Since the Spending Review decision to cancel the CCS Competition, the UK Government and industry have been working hard behind the scenes to think about a new approach for CCS. Then Brexit happened. Whatever else one might surmise about the impact of this result, one thing is certain – there is likely to be a long period of upheaval and uncertainty as the UK attempts to unhinge itself from Brussels.
In some ways, this actually presents an opportunity to reinforce and reposition climate change arguments and the importance of CCS. There are positive signs that the UK is not backing down on its commitments – only last week (30th June), the Government announced that the UK will legislate for a 57% emissions reductions target for the fifth carbon budget (covering the period 2028-2032) in line with the advice of the Committee on Climate Change.

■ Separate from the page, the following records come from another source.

AGORA2 Enterobacter lignolyticus G5: Valine, leucine, and isoleucine metabolism
Organism: Enterobacter lignolyticus G5
30 reactions and 28 genes.

1. (R)-2,3-Dihydroxy-3-methylpentanoate:NADP+ oxidoreductase (23DHMPO), EC 1.1.1.86
   (R)-2,3-Dihydroxy-3-methylpentanoate + NADP+ ⇌ (R)-3-Hydroxy-3-methyl-2-oxopentanoate + H+ + NADPH  (cytosol)
   Genes: AO703_RS00595
   MetaNetX MNXR83171

2. (S)-2-Aceto-2-hydroxybutanoate isomerase (2AHBUTI), EC 1.1.1.86, 5.4.99.3
   (S)-2-Aceto-2-hydroxybutanoate ⇌ (R)-3-Hydroxy-3-methyl-2-oxopentanoate  (cytosol)
   Genes: AO703_RS00595
   MetaNetX MNXR76597

3. acyl-CoA dehydrogenase (Isobutiryl-CoA) (ACOADH2), EC 1.3.8.1
   2 isobutyryl-CoA(4-) + O2 → 2 2-Methylprop-2-enoyl-CoA + 2 H2O  (cytosol)
   Genes: AO703_RS04480
   MetaNetX MNXR428

4. dihydroxy-acid dehydratase (2,3-dihydroxy-3-methylbutanoate) (DHAD1), EC 4.2.1.9
   (R)-2,3-Dihydroxy-3-methylbutanoate → 3-methyl-2-oxobutanoate + H2O  (cytosol)
   Genes: AO703_RS00540
   MetaNetX MNXR68691

5. 3-methyl-2-oxobutanoate synthase (3MOBS), EC 2.3.3.13, 4.1.3.12
   3-Carboxy-3-hydroxy-4-methylpentanoate + CoA + H+ ⇌ 3-methyl-2-oxobutanoate + Acetyl-CoA + H2O  (cytosol)
   Genes: AO703_RS03650
   MetaNetX MNXR3135

6. Valine Transaminase (VALTA), EC 2.6.1.42, 2.6.1.6
   2-Oxoglutarate + L-valine ⇌ 3-methyl-2-oxobutanoate + L-glutamate  (cytosol)
   Genes: AO703_RS00535
   KEGG R01214; MetaNetX MNXR96230

7. Valine-pyruvate aminotransferase, reversible (VPAMTr), EC 2.6.1.66
   Pyruvate + L-valine ⇌ 3-methyl-2-oxobutanoate + L-alanine  (cytosol)
   Genes: AO703_RS20645
   MetaNetX MNXR5342

8. Isoleucine Transaminase (ILETA), EC 2.6.1.42
   2-Oxoglutarate + L-isoleucine ⇌ 3-methyl-2-oxopentanoate + L-glutamate  (cytosol)
   Genes: AO703_RS00535
   Rhea 24804; KEGG R02199; MetaNetX MNXR96228

9. 2-oxoisovalerate dehydrogenase (acylating; 3-methyl-2-oxopentanoate) (OIVD3), EC 1.2.1.25
   3-methyl-2-oxopentanoate + CoA + NAD+ → 2-methylbutanoyl-CoA(4-) + CO2 + NADH  (cytosol)
   MetaNetX MNXR79602

10. (S)-2-methylbutanoyl-CoA:oxygen 2,3-oxidoreductase (ACOAD20), EC 1.3.8.1
   2 2-methylbutanoyl-CoA(4-) + O2 → 2 2-methylcrotonoyl-CoA(4-) + 2 H2O  (cytosol)
   Genes: AO703_RS04480
   MetaNetX MNXR79601

11. Leucine Transaminase (LEUTA), EC 2.6.1.42, 2.6.1.6, 2.6.1.67
   2-Oxoglutarate + L-leucine ⇌ 4-methyl-2-oxopentanoate + L-glutamate  (cytosol)
   Genes: AO703_RS00535
   Rhea 18324; KEGG R01090; MetaNetX MNXR96229

12. 2-oxoisovalerate dehydrogenase (acylating; 4-methyl-2-oxopentaoate) (OIVD1r), EC 1.2.1.25
   4-methyl-2-oxopentanoate + CoA + NAD+ ⇌ CO2 + Isovaleryl-CoA + NADH  (cytosol)
   MetaNetX MNXR3955

13. Dihydroxy-acid dehydratase (2,3-dihydroxy-3-methylpentanoate) (DHAD2), EC 4.2.1.9
   (R)-2,3-Dihydroxy-3-methylpentanoate → 3-methyl-2-oxopentanoate + H2O  (cytosol)
   Genes: AO703_RS00540
   MetaNetX MNXR79704

14. 3 hydroxyisobutyrate dehydrogenase (HIBD), EC 1.1.1.31
   3-hydroxy-2-methylpropanoate + NAD+ → 2-methyl-3-oxopropanoate + H+ + NADH  (cytosol)
   Genes: AO703_RS00930 or AO703_RS14955
   MetaNetX MNXR2960

15. methylmalonate-semialdehyde dehydrogenase (MMSAD1), EC 1.2.1.27
   2-methyl-3-oxopropanoate + CoA + NAD+ → CO2 + NADH + Propanoyl-CoA  (cytosol)
   Genes: AO703_RS15615 or AO703_RS18145
   MetaNetX MNXR3609

16. 3-isopropylmalate dehydrogenase (EC 1.1.1.85) (IPMDr)
   3-Carboxy-2-hydroxy-4-methylpentanoate + NAD+ ⇌ 3-Carboxy-4-methyl-2-oxopentanoate + H+ + NADH  (cytosol)
   Genes: AO703_RS03645
   MetaNetX MNXR3132

17. 3-isopropylmalate dehydratase (IPPMIa), EC 4.2.1.33
   3-Carboxy-2-hydroxy-4-methylpentanoate ⇌ 2-Isopropylmaleate + H2O  (cytosol)
   Genes: AO703_RS03635 or AO703_RS03640 or (AO703_RS03635 and AO703_RS03640)
   MetaNetX MNXR3134

18. 2-isopropylmalate hydratase (IPPMIb), EC 4.2.1.33
   2-Isopropylmaleate + H2O ⇌ 3-Carboxy-3-hydroxy-4-methylpentanoate  (cytosol)
   Genes: AO703_RS03635 or AO703_RS03640 or (AO703_RS03640 and AO703_RS03635)
   MetaNetX MNXR3133

19. ketol-acid reductoisomerase (2,3-dihydroxy-3-methylbutanoate) (KARA1), EC 1.1.1.86
   (R)-2,3-Dihydroxy-3-methylbutanoate + NADP+ ⇌ (S)-2-Acetolactate + H+ + NADPH  (cytosol)
   Genes: AO703_RS00595
   MetaNetX MNXR69294

20. 2-Acetolactate pyruvate-lyase (carboxylating) (ACLS_b), EC 2.2.1.6
   (S)-2-Acetolactate + Thiamine diphosphate ⇌ Hydroxy ethyl Thiamin diphosphate + Pyruvate  (cytosol)
   Genes: (AO703_RS03670 or AO703_RS21385 or AO703_RS00530) and (AO703_RS00525 or AO703_RS21390 or AO703_RS03665)
   MetaNetX MNXR70454

21. (S)-2-Aceto-2-hydroxybutanoate pyruvate-lyase (carboxylating) (ACHBPL), EC 2.2.1.6
   2-Oxobutanoate + Hydroxy ethyl Thiamin diphosphate ⇌ (S)-2-Aceto-2-hydroxybutanoate + Thiamine diphosphate  (cytosol)
   Genes: (AO703_RS03670 or AO703_RS00530 or AO703_RS21385) and (AO703_RS21390 or AO703_RS03665 or AO703_RS00525)
   MetaNetX MNXR79679

22. pyruvatethiamin diphosphate acetaldehydetransferase (ACLS_a), EC 2.2.1.6
   H+ + Pyruvate + Thiamine diphosphate → CO2 + Hydroxy ethyl Thiamin diphosphate  (cytosol)
   Genes: AO703_RS15100 or ((AO703_RS00525 or AO703_RS03665 or AO703_RS21390) and (AO703_RS21385 or AO703_RS00530 or AO703_RS03670)) or AO703_RS03835
   MetaNetX MNXR73600

23. Lipoamide synthase (LPAMS), EC 1.2.4.1
   S-Acetyldihydrolipoamide + Thiamine diphosphate → Hydroxy ethyl Thiamin diphosphate + lipoamide  (cytosol)
   Genes: AO703_RS03835
   MetaNetX MNXR79609

24. (S)-2-Acetolactate isomerase (ALACI), EC 5.4.99.3, 1.1.1.86
   (S)-2-Acetolactate ⇌ 2-Oxo-3-hydroxyisovalerate  (cytosol)
   Genes: AO703_RS00595
   MetaNetX MNXR74397

25. ketol-acid reductoisomerase (2,3-dihydroxy-3-methylbutanoate) (KARA3), EC 1.1.1.86
   (R)-2,3-Dihydroxy-3-methylbutanoate + NADP+ ⇌ 2-Oxo-3-hydroxyisovalerate + H+ + NADPH  (cytosol)
   Genes: AO703_RS00595
   MetaNetX MNXR74267

26. 2-Methylacetyl-CoA thiolase (MACCOAT), EC 2.3.1.16
   2-methylacetoacetyl-CoA(4-) + CoA → Acetyl-CoA + Propanoyl-CoA  (cytosol)
   Genes: AO703_RS14960 or AO703_RS10200 or AO703_RS00925
   MetaNetX MNXR342

27. Methylmalonyl Coenzyme A Decarboxylase (MMCD), EC 4.1.1.9
   H+ + (S)-methylmalonyl-CoA(5-) → CO2 + Propanoyl-CoA  (cytosol)
   Genes: AO703_RS17450
   MetaNetX MNXR74464

28. methylmalonate-semialdehyde dehydrogenase (propanol) (MMSAD2), EC 1.2.1.27
   CoA + NAD+ + Propanal → H+ + NADH + Propanoyl-CoA  (cytosol)
   Genes: AO703_RS13255
   MetaNetX MNXR3606

29. methylmalonate-semialdehyde dehydrogenase (malonic semialdehyde) (MMSAD3), EC 1.2.1.27
   CoA + 3-oxopropanoate + NAD+ → Acetyl-CoA + CO2 + NADH  (cytosol)
   Genes: AO703_RS15615 or AO703_RS18145
   MetaNetX MNXR3607

30. 3-oxoacid CoA-transferase (Succinyl-CoA: acetoacetate) (OCOAT1), EC 2.8.3.5
   Acetoacetate + Succinyl-CoA → Acetoacetyl-CoA + Succinate  (cytosol)
   Genes: AO703_RS15010 or AO703_RS15015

Political turmoil or not, the UK remains a signatory to the Paris Agreement and the goal of limiting the global temperature increase to well below 2°C. Meeting this goal will require serious action from all countries around the world and the UK must play its part. On the 29th June, the CCSA held an important joint workshop with the Carbon Sequestration Leadership Forum (CSLF) on “CCS Post-Paris: Realising Global Ambitions”. At this workshop, one presenter pointed to the importance of CCS in enabling countries to have “options” available by which the aim of the Paris Agreement can be met. The point was made that because CCS is essential to decarbonising industrial sectors (such as steel, cement, refining etc) as well as power, has a role to play in decarbonising heat and is the best option for producing zero-carbon hydrogen as a fuel – countries will find it exceedingly difficult to meet the Paris Agreement if CCS is not available. Furthermore, the contribution that bioenergy with CCS (bioCCS or BECCS) could make is enormous as it actually enables emissions to be removed from the atmosphere. Imagine the massive benefit this could have, particularly in terms of offsetting hard-to-decarbonise sectors such as aviation.

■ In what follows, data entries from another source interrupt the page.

## Reaction sequence 8
Step 1: Oxaloacetate <=> Phosphoenolpyruvate. GTP + Oxaloacetate <=> GDP + Phosphoenolpyruvate + CO2 (R00431, EC 4.1.1.32). Catalysed by phosphoenolpyruvate carboxykinase (GTP): pckA (CMM_1473). Alternatively: ITP + Oxaloacetate <=> IDP + Phosphoenolpyruvate + CO2 (R00726, EC 4.1.1.32). Catalysed by phosphoenolpyruvate carboxykinase (GTP): pckA.
Step 2: Phosphoenolpyruvate <=> 2-Phospho-D-glycerate. Reaction R00658 (enoA), as in step 9 of reaction sequence 5.
Step 3: 2-Phospho-D-glycerate <=> 3-Phospho-D-glycerate. Reaction R01518 (gpmA), as in step 8 of reaction sequence 5.
Step 4: 3-Phospho-D-glycerate <=> 3-Phospho-D-glyceroyl phosphate. Reaction R01512 (pgkA), as in step 7 of reaction sequence 5.
Step 5: 3-Phospho-D-glyceroyl phosphate <=> D-Glyceraldehyde 3-phosphate. Reaction R01061 (gapA), as in step 6 of reaction sequence 5.
Step 6: D-Glyceraldehyde 3-phosphate <=> Glycerone phosphate. Reaction R01015 (tpiB, tpiA), as in step 5 of reaction sequence 5.
Step 7: Glycerone phosphate + D-Glyceraldehyde 3-phosphate <=> D-Fructose 1,6-bisphosphate. Reaction R01068 (fbaA), as in step 4 of reaction sequence 5.
Step 8: D-Fructose 1,6-bisphosphate <=> D-Fructose 6-phosphate. D-Fructose 1,6-bisphosphate + H2O <=> D-Fructose 6-phosphate + Orthophosphate (R00762, EC 3.1.3.11). Catalysed by fructose-1,6-bisphosphatase II: glpX (CMM_2735).

## Reaction sequence 9
Step 1: L-Aspartate <=> 4-Phospho-L-aspartate. Reaction R00480 (lysC), as in step 1 of reaction sequence 7.
Step 2: 4-Phospho-L-aspartate <=> L-Aspartate 4-semialdehyde. Reaction R02291 (asdA), as in step 2 of reaction sequence 7.
Step 3: L-Aspartate 4-semialdehyde <=> L-Homoserine. L-Homoserine + NAD+ <=> L-Aspartate 4-semialdehyde + NADH + H+ (R01773, EC 1.1.1.3). Catalysed by homoserine dehydrogenase: thrA (CMM_1153). Alternatively: L-Homoserine + NADP+ <=> L-Aspartate 4-semialdehyde + NADPH + H+ (R01775, EC 1.1.1.3). Catalysed by homoserine dehydrogenase: thrA.
Step 4: L-Homoserine <=> O-Succinyl-L-homoserine. Succinyl-CoA + L-Homoserine <=> CoA + O-Succinyl-L-homoserine (R01777, EC 2.3.1.46). Catalysed by homoserine O-acetyltransferase/O-succinyltransferase: metX (CMM_1335).
Step 5: O-Succinyl-L-homoserine <=> L-Cystathionine. O-Succinyl-L-homoserine + L-Cysteine <=> L-Cystathionine + Succinate (R03260, EC 2.5.1.48). Catalysed by cystathionine gamma-synthase: metB (CMM_0873).
Step 6: From the product of step 3: L-Homoserine <=> O-Phospho-L-homoserine. ATP + L-Homoserine <=> ADP + O-Phospho-L-homoserine (R01771, EC 2.7.1.39). Catalysed by homoserine kinase: thrB (CMM_1155).
Step 7: O-Phospho-L-homoserine <=> L-Cystathionine. Reaction R13363. No gene of this genome is placed on this step.
Step 8: L-Cystathionine <=> L-Homocysteine. L-Cystathionine + H2O <=> L-Homocysteine + Ammonia + Pyruvate (R01286, EC 4.4.1.13). Catalysed by cysteine-S-conjugate beta-lyase: CMM_0183.
Step 9: L-Homocysteine <=> L-Methionine. 5-Methyltetrahydropteroyltri-L-glutamate + L-Homocysteine <=> Tetrahydropteroyltri-L-glutamate + L-Methionine (R04405, EC 2.1.1.14). Catalysed by 5-methyltetrahydropteroyltriglutamate--homocysteine methyltransferase: metE1 (CMM_0184), metE2 (CMM_2054).

## Reaction sequence 10
Step 1: D-Glyceraldehyde 3-phosphate + Pyruvate <=> 1-Deoxy-D-xylulose 5-phosphate. Pyruvate + D-Glyceraldehyde 3-phosphate <=> 1-Deoxy-D-xylulose 5-phosphate + CO2 (R05636, EC 2.2.1.7). Catalysed by 1-deoxy-D-xylulose-5-phosphate synthase: dxsA (CMM_1660).
Step 2: 1-Deoxy-D-xylulose 5-phosphate <=> 2-C-Methyl-D-erythritol 4-phosphate. 2-C-Methyl-D-erythritol 4-phosphate + NADP+ <=> 1-Deoxy-D-xylulose 5-phosphate + NADPH + H+ (R05688, EC 1.1.1.267). Catalysed by 1-deoxy-D-xylulose-5-phosphate reductoisomerase: dxrA (CMM_2160).
Step 3: 2-C-Methyl-D-erythritol 4-phosphate <=> 4-(Cytidine 5'-diphospho)-2-C-methyl-D-erythritol. 2-C-Methyl-D-erythritol 4-phosphate + CTP <=> 4-(Cytidine 5'-diphospho)-2-C-methyl-D-erythritol + Diphosphate (R05633, EC 2.7.7.60). Catalysed by 2-C-methyl-D-erythritol 4-phosphate cytidylyltransferase / 2-C-methyl-D-erythritol 2,4-cyclodiphosphate synthase: ispDF (CMM_2489).
Step 4: 4-(Cytidine 5'-diphospho)-2-C-methyl-D-erythritol <=> 2-Phospho-4-(cytidine 5'-diphospho)-2-C-methyl-D-erythritol. 4-(Cytidine 5'-diphospho)-2-C-methyl-D-erythritol + ATP <=> 2-Phospho-4-(cytidine 5'-diphospho)-2-C-methyl-D-erythritol + ADP (R05634, EC 2.7.1.148). Catalysed by 4-diphosphocytidyl-2-C-methyl-D-erythritol kinase: ispE (CMM_2367).
Step 5: 2-Phospho-4-(cytidine 5'-diphospho)-2-C-methyl-D-erythritol <=> 2-C-Methyl-D-erythritol 2,4-cyclodiphosphate. 2-Phospho-4-(cytidine 5'-diphospho)-2-C-methyl-D-erythritol <=> 2-C-Methyl-D-erythritol 2,4-cyclodiphosphate + CMP (R05637, EC 4.6.1.12). Catalysed by 2-C-methyl-D-erythritol 4-phosphate cytidylyltransferase / 2-C-methyl-D-erythritol 2,4-cyclodiphosphate synthase: ispDF.
Step 6: 2-C-Methyl-D-erythritol 2,4-cyclodiphosphate <=> 1-Hydroxy-2-methyl-2-butenyl 4-diphosphate. 2-C-Methyl-D-erythritol 2,4-cyclodiphosphate + 2 Reduced ferredoxin <=> 1-Hydroxy-2-methyl-2-butenyl 4-diphosphate + H2O + 2 Oxidized ferredoxin (R08689, EC 1.17.7.1). Catalysed by (E)-4-hydroxy-3-methylbut-2-enyl-diphosphate synthase: CMM_2156. Alternatively: 1-Hydroxy-2-methyl-2-butenyl 4-diphosphate + H2O + Oxidized flavodoxin <=> 2-C-Methyl-D-erythritol 2,4-cyclodiphosphate + Reduced flavodoxin (R10859, EC 1.17.7.3). Catalysed by (E)-4-hydroxy-3-methylbut-2-enyl-diphosphate synthase: CMM_2156.
Step 7: 1-Hydroxy-2-methyl-2-butenyl 4-diphosphate <=> Isopentenyl diphosphate. 1-Hydroxy-2-methyl-2-butenyl 4-diphosphate + 2 Reduced ferredoxin + 2 H+ <=> Isopentenyl diphosphate + 2 Oxidized ferredoxin + H2O (R05884, EC 1.17.7.4). Catalysed by 4-hydroxy-3-methylbut-2-en-1-yl diphosphate reductase: ispH (CMM_2228).
Step 8: Isopentenyl diphosphate <=> Dimethylallyl diphosphate (R01123, EC 5.3.3.2). Catalysed by isopentenyl-diphosphate Delta-isomerase: idiA (CMM_2889).

## Reaction sequence 11
Step 1: ADP <=> dADP. dADP + Thioredoxin disulfide + H2O <=> Thioredoxin + ADP (R02017, EC 1.17.4.1). Catalysed by ribonucleoside-diphosphate reductase alpha chain: nrdA (CMM_2429); ribonucleoside-diphosphate reductase beta chain: nrdB (CMM_2428).
Step 2: dADP <=> dATP. ATP + dADP <=> ADP + dATP (R01137, EC 2.7.4.6). Catalysed by nucleoside-diphosphate kinase: ndkA (CMM_1485).
Step 3: New starting compound: GDP <=> dGDP. dGDP + Thioredoxin disulfide + H2O <=> GDP + Thioredoxin (R02019, EC 1.17.4.1). Catalysed by ribonucleoside-diphosphate reductase alpha chain: nrdA; ribonucleoside-diphosphate reductase beta chain: nrdB.
Step 4: dGDP <=> dGTP. ATP + dGDP <=> ADP + dGTP (R01857, EC 2.7.4.6). Catalysed by nucleoside-diphosphate kinase: ndkA.
Step 5: New starting compound: CDP <=> dCDP. dCDP + Thioredoxin disulfide + H2O <=> Thioredoxin + CDP (R02024, EC 1.17.4.1). Catalysed by ribonucleoside-diphosphate reductase alpha chain: nrdA; ribonucleoside-diphosphate reductase beta chain: nrdB.
Step 6: dCDP <=> dCTP. ATP + dCDP <=> ADP + dCTP (R02326, EC 2.7.4.6). Catalysed by nucleoside-diphosphate kinase: ndkA.
Step 7: New starting compound: UDP <=> dUDP. dUDP + Thioredoxin disulfide + H2O <=> Thioredoxin + UDP (R02018, EC 1.17.4.1). Catalysed by ribonucleoside-diphosphate reductase alpha chain: nrdA; ribonucleoside-diphosphate reductase beta chain: nrdB.
Step 8: dUDP <=> dUTP. ATP + dUDP <=> ADP + dUTP (R02331, EC 2.7.4.6). Catalysed by nucleoside-diphosphate kinase: ndkA.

The big question we are now faced with in the UK (aside from the Brexit fallout of course!) is: how to get CCS on track?
Whatever path we choose, we must ensure that important lessons are learned so that future UK CCS programmes are designed in a way that is attractive to industry and Government. There is value in the significant amount of work carried out by both the Peterhead and White Rose projects – the lessons learned for future CCS projects. The CCSA published a new report on the 29th June entitled “Lessons Learned - Lessons and Evidence Derived from UK CCS Programmes, 2008 – 2015” setting out 36 key lessons for industry and policy makers, based on interviews with the developers of the Peterhead and White Rose projects as well as interviews with a number of other developers interested in building CCS projects.

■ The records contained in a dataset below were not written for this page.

AGORA2 Escherichia coli KTE158: Squalene and cholesterol synthesis
Organism: Escherichia coli KTE158
4 reactions and 7 genes.

reaction | equation | compartment | EC | gene rule | PMID
Diphosphomevalonate Decarboxylase, Cytosol | (R)-5-Diphosphomevalonate + ATP -> ADP + CO2 + Isopentenyl diphosphate + phosphate | cytosol | - | WP_000137657.1 | -
Isopentenyl-Diphosphate D-Isomerase | Isopentenyl diphosphate <-> Dimethylallyl diphosphate | cytosol | 5.3.3.2 | WP_001192780.1 or A31C_RS05090 | -
(2E,6E)-farnesyl-diphosphate diphosphate-lyase(alpha-farnesene-forming) | Farnesyl diphosphate <-> alpha-Farnesene + Diphosphate | cytosol | - | A31C_RS07645 or WP_001297933.1 | -
Mevalonate Kinase (ATP) Cytosol | ATP + (R)-mevalonate -> (R)-5-phosphonatomevalonate(3-) + ADP + H+ | cytosol | - | A31C_RS07540 or WP_001219315.1 | -
A KEGG organism pathway
Organism: Streptococcus agalactiae NGBS572 (Prokaryotes > Bacteria > Bacilli > Streptococcus)

## Genes
  EN73_01735: amino acid ABC transporter substrate-binding protein [K02424]
  EN73_07895: ABC transporter substrate-binding protein [K02424]
  EN73_08050: amino acid ABC transporter substrate-binding protein [K02424]
  EN73_07100: RNA polymerase sigma factor RpoD [K03086]

This pathway is Flagellar assembly - Streptococcus agalactiae NGBS572.
KEGG pathway sagg02040
Class: Cellular Processes > Cell motility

There are a number of interesting conclusions that can be drawn from this report; firstly, the report shows unequivocally that there were no technical barriers to delivering the Competition projects. However several commercial challenges emerged – in particular the lack of a business model for CO2 storage and the inability of companies to take on the risk of cross-chain failure.
The potential for very early and very significant cost reduction also comes out clearly in the report – interviews with potential Phase 2 projects (those which would have been developed after the Competition projects using their transport and storage infrastructure) confirmed that these projects would have sought Contract for Difference (CfD) strike prices significantly below those of the Competition projects.
The companies interviewed for the report all agreed that the UK Government must now move away from further CCS competitions, however there is appetite to find other ways to develop large-scale CCS projects – encompassing aspects such as industrial CCS, hydrogen and heat. It is clear that industry is still committed to CCS and wants to find a collaborative way forward with Government.
Finally, one of the most important issues that emerged from the Lessons Learned report, as well as our joint workshop with the CSLF and the recent Committee on Climate Change report “Meeting Carbon Budgets – 2016 Progress Report to Parliament”, is the massive economic opportunity for the UK from investing in CCS transport and storage infrastructure. However we need a realistic and workable solution to finance this infrastructure investment. At our joint workshop with the CSLF, one phrase had a certain ring to it – We Need to Break the Chain.
We have to stop considering the three parts of CCS (capture, transport and storage) as one project when in fact it is more akin to a train using the railway network. You wouldn’t develop the same incentives or business models for a train and for the railway network, would you? Same with CCS. The Committee on Climate Change have further emphasised the importance of CCS in a letter to Amber Rudd, the Secretary of State, where they recommend that the Government must urgently come forward with a strategic approach to developing CCS and that this approach must provide separate support for capture and for transport and storage infrastructure.
Once you “break the CCS chain” it also becomes glaringly obvious that the UK can’t just sit back and wait for other countries to develop CCS – the wider transport and storage infrastructure has to be developed in the UK. Using the railway analogy again, you can buy in the trains perhaps but without the railway network developed at home – those trains simply wouldn’t be able to travel anywhere.
So whilst we wait for the dust to settle on Brexit, let’s take this opportunity to show the world that the UK can still be a leader in developing the crucial low-carbon infrastructure that is CCS.